It's always been a goal for my husband and I to get in a position suitable for me to stay at home. Last year with the news of our little bun-in-the-oven, really set the timeline for me to make the commitment. I truly loved my work, my projects, and of course my co-workers but my family came first.
I've always worked. I babysat kids in my early teenage years but my first real job was at the local YMCA. Again, I love the smell of chlorine so I was in the right place for me. I, then, eventually became a lifeguard and a swim instructor that I worked as until I graduated college with my BS. So, working for me has been a way of life for more than half of my existence, changing would not be an easy thing.
A year ago, we were developing the next generation of a therapeutic HIV vaccine and which was heavily involved. I couldn't imagine myself not there but I also couldn't imagine myself not at home either. The struggle was the same one when I was determined to go into cardiology (blog: Flashback part 1). I thought of different scenarios to try to make both work and my family happy. One would be staying in the city working and hiring a Nannie. However, I know what my kids need and there's only three people I trust to take care of my children outside of my husband and I. So that option was out. Another option was to be part-time or even a contractor just a few days a week but too many people were doing that already so I wasn't too confident I could do that too.
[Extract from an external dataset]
Genes (1203): ASS1, ENSA, EPB41L2, RPN1, MYL6B, YWHAQ, XPNPEP1, IPO5, PNRC1, PFDN4, FLII, SNRPD3, BCLAF1, NUCKS1, CIRBP, RPN2, CUL3, ACTB, RAB10, GRIA1, SLC25A6, GAP43, GLO1, AK3, CHN1, DSTN, ARPP19, H3-3A, KPNA2, PLS3, H4C4, TUBA1C, PPP2CB, RPL7L1, H2AC7, SNRPE, GAPDH, OAT, PPT1, SELENOF, H2BC4, H4C5, TARDBP, CCT2, IMPDH2, RAB7A, PTN, RTN4, AMD1, EIF5A, RCAN1, PGRMC1, A2M, DNMT1, ARPC3, ANAPC5, DKK3, ATP5F1A, PPP1CC, CDC27, HSPD1, CHD1, ZBED11, EIF4A1, PLD3, PHLDA1, TRIM28, P4HB, ATP6V1E1, BABAM1, TUBB6, MSMO1, RSL1D1, BAG6, RPL41, GPM6B, RBMX, PRC1, CTNNAL1, NOP56, VARS1, TCF25, NDUFB9, KRTCAP2, RACK1, CDV3, RPL32, TMEM59, H3C7, LAMP2, CD59, SET, XPO1, FADS2, BAALC, ARHGAP5, RHOA, IGFBP7, CMPK1, CALU, RPS6, RARS1, CLNS1A, CNPY2, VAMP3, M6PR, PDCD5, PRDX5, NIPSNAP1, RPL23, RPL39, SRSF2, ATP5MK, FSTL1, PSAP, SEC23A, FUBP1, RPL19, MGST3, UBA2, GPX1, C11orf58, TAF9, TMPO, MMADHC, CSNK2A1, TUFM, RPS20, GLRX3, PSMB4, DCTN1, TPGS2, CKAP5, VCL, SPARC, STAMBP, NDUFS5, LMAN1, TFRC, KIF5B, GUK1, TXNRD1, SERBP1, ECPAS, MVP, SLC38A2, TKT, ANK2, RPL6, RDX, PRDX3, HDGF, LRPPRC, NEDD8, SAE1, IL6ST, ATP5MC1, PHB1, ZNF436, SQLE, RBIS, NRP2, EIF3L, NDUFB10, ANXA2, PHB2, HNRNPH1, ATF4, NUP88, PSME3IP1, VMA21, RPS8, TBCB, NDUFA3, IP6K2, RDH11, MORF4L1, IPO7, CHCHD3, DAP3, MRPS30, TMA7, RAC1, MRPS27, LAYN, PFN1, SLC38A5, PSMB7, COPS8, CANX, FKBP1A, RBBP8, F2RL1, GCSH, HNRNPU, ODC1, LUC7L3, SAP18, LGALS3BP, NFE2L2, PSMB5, ACLY, MCL1, ACP1, AGPAT5, NDUFA13, ADAM9, BEX3, DDB1, GTF3A, JAG1, ANXA6, UQCRC2, ME2, MMP2, MARCKSL1, LGALS1, BRD2, MANF, DDX5, PPP1R14B, CTNNA1, PMP22, DDOST, APEH, UBE2D2, SH3D19, HNRNPL, SON, MRPL42, NES, DPYSL3, PSMC3, ACTR3, JAM3, ARPC2, SRSF5, RPL12, DBN1, RTRAF, NIBAN2, IDS, GTF2I, SNX5, EPRS1, XRCC6, FKBP10, ACADVL, PPP2R5C, RPL37A, UQCR10, SLC16A1, TMED10, ARPC4, CBX3, SPTBN1, RPL3, TRAM1, RBM3, PTTG1IP, PRSS23, EIF3I, TRIP12, MATR3, UQCRQ, CDC123, MAP2K2, ANXA5, SKA2, GLRX5, TGFBI, SPAG9, ARHGEF12, BNIP3L, MAP1B, SEL1L3, STK17A, DNAJA1, CAP1, UQCRC1, RPL9, RBM39, H2AC17, AFF4, ACTN4, UBE3A, SUB1, RPL22L1, ATP5MG, H4C8, NCOA4, CAMK2D, COXFA4, OAZ1, CCT5, HSD17B4, ITGB5, RPL5, ENAH, BEX1, TXN, IGF2BP3, DNAJB6, AHCY, UBE2E1, NSA2, AHSA1, SLIRP, SEPTIN2, NASP, RPS10, RPS27, ST6GALNAC5, H2AC8, EEF1D, CKAP2, HSPA9, PRELID1, CALD1, ITGB1, PSME1, RSRC2, DIRAS3, SERPINH1, RPLP2, ST13, SRSF1, HMGN2, OS9, ZNF207, RNPS1, RPS27A, COPS3, CTSC, PPM1G, MORF4L2, SOD1, PTTG1, DECR1, ARL6IP5, CPNE1, SPRY2, QARS1, PSMA7, ACTN1, U2SURP, RPL11, RPL24, RPL15, CCDC47, H2BC21, HSBP1, SFPQ, SYNCRIP, SMS, RAB2A, PSMB1, MARCKS, TLE5, COL11A1, COTL1, ILF3, DDX39B, SUMO2, ATP1B3, KRR1, ELOC, VMP1, MYL6, RBBP4, COX7C, SRSF7, SKP1, DDX24, GJA1, MEST, SERINC1, WEE1, DNAJC8, WDR83OS, SSR3, GRSF1, EPS8, SRP72, OCIAD1, S100A10, SINHCAF, CAV1, CNOT7, TNPO1, CS, RPL7A, RCN2, ZFR, STAT3, BSG, LAPTM4B, TRIB2, WLS, SEPTIN7, ARCN1, HSPE1, NDUFB8, DHX15, SNRPD2, RPL4, FDPS, THBS1, SMARCE1, AP1S2, BLTP2, VAPA, PSMA3, RNF11, LIPG, TMCO1, GGH, TMBIM6, CAPZA1, STK25, GNG5, DNAJC7, PAPOLA, HNRNPDL, GDI2, SF3B2, LHFPL6, TCF12, SND1, DHCR24, TMEM230, TMEM123, YWHAE, DAD1, CLIC1, PAFAH1B1, TMSB10, PPP2R1A, DYNLRB1, PDIA4, ETV5, STT3A, SCG2, SMAD2, PSMD1, FAT1, RAD23B, NME1, COX8A, CLTA, ACAT1, EIF3A, OLFML3, SELENOT, RPS19, SARAF, MRFAP1, RAB11A, COX5B, ANXA1, SOX2, EIF3E, MSI2, PDIA3, NDUFB3, IK, RNF181, LSM4, SRP9, UQCRB, H2BC11, PAICS, ERH, H4C3, QKI, PSME2, DST, H2BC17, ATP6V1D, HDDC2, RPL22, JPT2, HMGCS1, RAB34, SEPTIN9, REXO2, ATP5MF, USP22, NOLC1, H3C6, GTF2A2, FTL, VCAN, SCRN1, YWHAG, VDAC1, PTPRZ1, AP2M1, PTGES3, RPS9, WWTR1, FABP7, SERF2, MAP4K4, PBRM1, ACIN1, HNRNPR, PSMB3, MCM7, SNRNP70, NQO1, EEF1G, CDC37, TRA2B, ATP5PB, PTCD3, SDC2, ATP5MJ, FGFR1, SDHB, HSPA8, MTDH, ATP5MC2, SHC1, ADD1, RPS15A, YBX1, PCDHGC3, TM9SF3, EIF2S2, MARS1, TOMM6, PRMT5, G3BP1, MRPL32, NUDT21, CYCS, MYC, LDHB, ACSL3, RPL10A, CDK4, PDIA6, YWHAZ, LAMB2, ECI2, TCP1, FIP1L1, HMGB1, CYFIP1, TIMP1, SARNP, PTPRG, NT5E, NDUFB1, PDHA1, RRM1, SRSF11, GPX4, HADHA, CAPNS1, RBM34, RPL28, STMN1, FDFT1, NCKAP1, METAP2, MDH1, TNC, LAMB1, EIF5, ATXN10, RPS14, PGK1, MRPL51, UQCRH, ATP5F1B, ATP2B1, CERS2, HADHB, NACA, CORO1C, MDH2, DPYSL2, TOMM7, MAP4, LAPTM4A, SLC3A2, GART, FBL, AHNAK2, TUBA1B, RNF10, CA12, EIF3B, LMNA, GTF3C6, COX7B, HINT1, FBN2, FLNA, HNRNPA1, CYB5B, SRSF9, ILF2, TTC3, CDKN1A, RPLP0, SRSF3, TOMM5, EIF3F, PEA15, SELENOW, PDP1, SAT1, EIF3J, H1-4, CLIC4, GNL2, MRPL9, ERGIC2, WDR12, CDK2AP1, S100A16, RPL14, MAPKAP1, YWHAB, MAGED2, RPS5, FOS, EIF3G, PPA1, TMED2, CCT7, EEF1B2, GHITM, HNRNPF, FAU, RBBP7, CSE1L, ABCE1, ARF4, PLCD3, NOP10, PRDX2, RPL21, TUBA1A, PSMD2, RPL36AL, C11orf98, PSMA6, HNRNPUL1, RBM8A, CDH2, TSC22D1, VCP, CCT6A, HIGD1A, CCT8, CHD4, CYP51A1, PEBP1, CSRP1, AK2, FEZ2, MRPL3, RPL23A, IQGAP1, ASPH, PSMD4, RPS4X, ITPRID2, IARS1, LTAP1, HSP90B1, EFTUD2, SAR1A, ETFA, RPL34, HSP90AB1, SNU13, ATP5PO, FADS1, CPD, PGD, CIBAR1, IST1, PRDX1, STRAP, JKAMP, PRKAR1A, HSPA4, EIF4H, NPM1, ATP5PD, RPS23, TARS1, GLS, RNF145, PICALM, UBE2I, RUVBL1, UGP2, CLPTM1L, ENC1, CSNK2B, APLP2, ALDH3A2, RPL18A, PRDX4, NFE2L1, COX7A2, ARPC5, GARS1, RPS26, HIF1A, POLD2, H2BC9, DDX17, RPL36, WDR1, SLC25A3, EXTL3, RPSA, XPO6, EIF2S3, TUBB3, EIF4E, SF3B6, GSPT1, TPI1, HSPA5, HDLBP, IGF2BP2, PSMA5, MTREX, TUBB, CCNB1, PRNP, SLC4A7, CNN2, RND3, GLG1, MYH9, IER3, PYGB, MYO1B, CNBP, MLEC, S100A6, LRRC75A, H1-3, CSDE1, SRRM2, CCNI, SH3BP4, NOP58, TOP2B, PARK7, AKAP12, EIF4B, ANP32A, BTF3, SCD, DNAJB11, BZW1, SSR1, RPL13A, FYN, RPL18, TOP2A, STIP1, HYOU1, NME4, PALLD, ATP5MC3, FNDC3B, GSTP1, ADGRA3, HMGB2, UBA52, EIF4G1, TAF10, EIF4A2, PON2, SCFD1, COPZ1, SEPTIN11, PTMA, CNN3, LARS1, RPS28, DDX6, ENO1, RPL13, GFAP, RPL10, GPI, CKS2, RPL36A, GOLM2, THOC7, ADAM10, ERRFI1, SRP19, RFC1, ZNF664, G3BP2, UCHL1, UBAP2L, UBB, TPT1, DYNC1H1, EDF1, CSNK1A1, SVIL, RPL35A, CAPRIN1, CYRIB, SRP14, AKR1A1, PPP2CA, MCM4, DDR1, FSCN1, ATP6V0E1, NDUFS8, VIM, UBE2N, RPL8, FBXO32, KDELR2, OLA1, DDX10, CACYBP, ALDOA, PTBP1, RPL7, NUP93, STARD7, NAP1L1, SEC31A, RAP1B, SMC4, H2BC12, MGST1, SEC61A1, RPS3A, UBL5, ATP5F1E, CCT4, RPL30, RPS17, RPS27L, RAD21, SEMA3A, GNG12, SAP30BP, SUMO1, PTP4A2, TAF1D, GNL3, EIF4E2, MDK, CCL2, NFIB, HMGN1, RHOC, COX4I1, MFF, PFDN5, RPL37, SPATS2L, XPOT, TPM1, DRG1, SEC61B, APP, DDX3X, SHISA5, MAPK1, C12orf75, H2AZ1, HNRNPC, LARP1, RPL35, UBC, PCM1, ADSL, RANBP1, H2BC5, RPS7, PKM, RAB1A, MYO1E, EIF3D, SMC5, ACTA2, TWF1, SNX3, CAVIN1, TXNL4A, ANLN, DHX9, COL9A3, FXR1, DCAF13, NUTF2, APRT, RPL31, TAGLN, HACD3, FTH1, DCTN2, PRMT1, CD99, GANAB, GNB1, CDCA7L, PSIP1, PSMA4, COX6B1, IGFBP2, SSR2, CAPZA2, DEK, SLC25A5, DBI, CLTC, RPS24, ADH5, PSMC6, CALB1, ELAC2, CAST, MAGED1, CCNG1, PLCG1, MARCHF7, CFL1, HERPUD1, COPS2, H2BC8, ESD, RPS25, STT3B, NME2, NETO2, PGAM1, RHEB, VDAC2, NEFL, CD44, TNFRSF12A, TXNDC5, NAP1L4, TRIO, JPT1, ETF1, HNRNPM, PPIA, PTK2, KTN1, ITM2B, SORBS2, HP1BP3, KAT7, PABPC1, RAN, PDCD6IP, RTN1, PAM, UBE2D3, CCN2, EMC4, SLC1A3, ATP6V1G1, XRCC5, RSL24D1, ATP5F1C, CHCHD2, AHNAK, PSMD6, MSN, RPS18, MYL12A, PAIP1, MTHFD2, DYNLL1, MACROH2A1, HDAC2, NDUFC2, TSPAN3, PRELID3B, NONO, H3-3B, NHP2, RBM5, CALM1, CAPZB, TENM3, TRAP1, NDUFA6, SLAIN1, PABPC4, MTCH1, ZC3H15, ZIC1, KPNB1, SEC11A, ACTG1, HMGA1, SKIC3, THRAP3, ATP5PF, NRCAM, DUSP6, PRPF40A, MYL12B, NPTN, CNR1, PCNP, MTCH2, CKB, BUD31, COX6C, PXDN, TIMP2, RPL29, PTMS, CUTA, ERBIN, SSB, SARS1, CD164, PSMA1, SRI, EID1, MAP2, TPM2, RPS12, CDC42, CALR, GLIPR1, GNAI2, USP7, UBQLN1, TMSB4X, MACF1, C1QBP, CTTN, PAFAH1B2, PPP1R2, RPS21, CAPN2, TALDO1, SNRPG, RCN1, LGALS3, EWSR1, ZFAND5, PA2G4, ATP5IF1, SSBP1, PCBP2, LDHA, HNRNPK, SRSF10, HSD17B12, RGS4, RPS13, NAA50, TRMT112, SF3B1, MTA2, TUBB4B, HNRNPA2B1, TUBB2B, TPM4, RPS3, ELOB, TPD52L1, MDM2, HMGCR, SCP2, RPL27A, PEG10, B2M, NARS1, CLU, ACAA2, RPL27, TOMM20, ITFG1, EIF2S1, SNRPN, SURF4, TRIR, DCAF8, KDM1A, COX6A1, EEF2, MXRA7, UBE2H, PFN2, GNAS, TNFRSF1A, NDUFB4, RPS11, FLOT1, CALM3, CSRP2, RPS2, RPS15, PSMA2, GABARAP, H1-5, HK1, CRYAB, EIF3M, ZFAND6, POLR2B, OST4, NDUFA12, DARS1, CALM2, RPL26, SERPINB6, FBXL5, ERGIC3, PRDX6, COPB2, WDR43, UBA6, TAGLN2, ARGLU1, PPP6R3, PABPN1, EIF3H, TBCA, RPL38, ARHGAP21, CTNNB1, SNRPC, GNS, OPA1, HTRA1, CCT3, DCBLD2, CNIH1, ATP13A3, DLG1, PPP1R12A, HSP90AA1, YME1L1, PSMD8, GTPBP4, COX5A, LIMA1, H1-2, TPM3, CNOT1, SF3B3, YBX3, TFPI, LYPLA1, MRPL33, HM13, SF3A3, HNRNPAB, NIFK, KARS1, NUDT4, NDUFB5, NDUFV2, RPL17, HMGN3, KLC1, COMMD6, ATP5ME, HNRNPD, LAMC1, PPIB, CD63, TRAPPC3, FARP1, PPP1CB, PDLIM4, PSMC1, SEM1, EIF4G2, VDAC3, CAND1, NUCLEOLIN, APEX1, SEC61G, EIF2A, CD151, RAB8A, ARHGDIA, ARL6IP1, USP10, GLUL
Column: Table4.XLSX-ReNcell_CX-Supplementary_Table_4_Genes_showing_the_highest_expression
Caption: top 5% of genes showing the highest normalized expression values were identified (Supplementary Table **4**)  Click here for additional data file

Time was getting closer for me to return as my maternity leave was coming to an end. I had to make up my mind. My husband and I decided it would be best to just part ways. You must know that I loved that job! I grew so much there. I was encouraged to explore and to understand what I was doing. The smallest detail would constantly ring through my mind like, "is the pH causing the cells to not produce this or that?", "could I have incubated longer?", "at what point will the genes up regulate production of X?", or "what would happen if I threw everything in the culture plate together? Would it make biological sense?". All my energy was in my work but not as much as at home. I thought to myself, "Where would my family be if I put all my energy there?"
We really thought that this decision would really be hard for me to make and we were right. However, it was temporary during my two weeks notice that I worked out. I would cry to and from work, an hour to an hour and a half each way, remembering all the good times and all the bad times too. So my crying was fueled by sadness, by anger, you name it! I was a mess! I really thought this job defined me. It really didn't. Remembering back when I wanted to be a cardiologist and I immersed myself in all aspect of heart disease I really could do it but I wanted a family, to be with them, and watch them grow. I completely stopped with no hesitation. Same in this situation. I landed a job, learned the science of it, became good at what I did then had a family... It was time to focus on them.
The best thing I learned about myself is it's not one particular subject that defines me but rather the questions I asked. If I found something broken then I would try to fix it. Having all the tools around me and people who are considered experts in their field really helped me along the way. Then I must ask you, "Are you defined by your job or your thought process?". I know my little brother has the same thought process as I do. That man can take a part a car and put it back together without a manual because he understands cars and what they need to function as a car.
So I must end here and go get car tags for my husbands car.
Until tomorrow, kindest blogging wishes!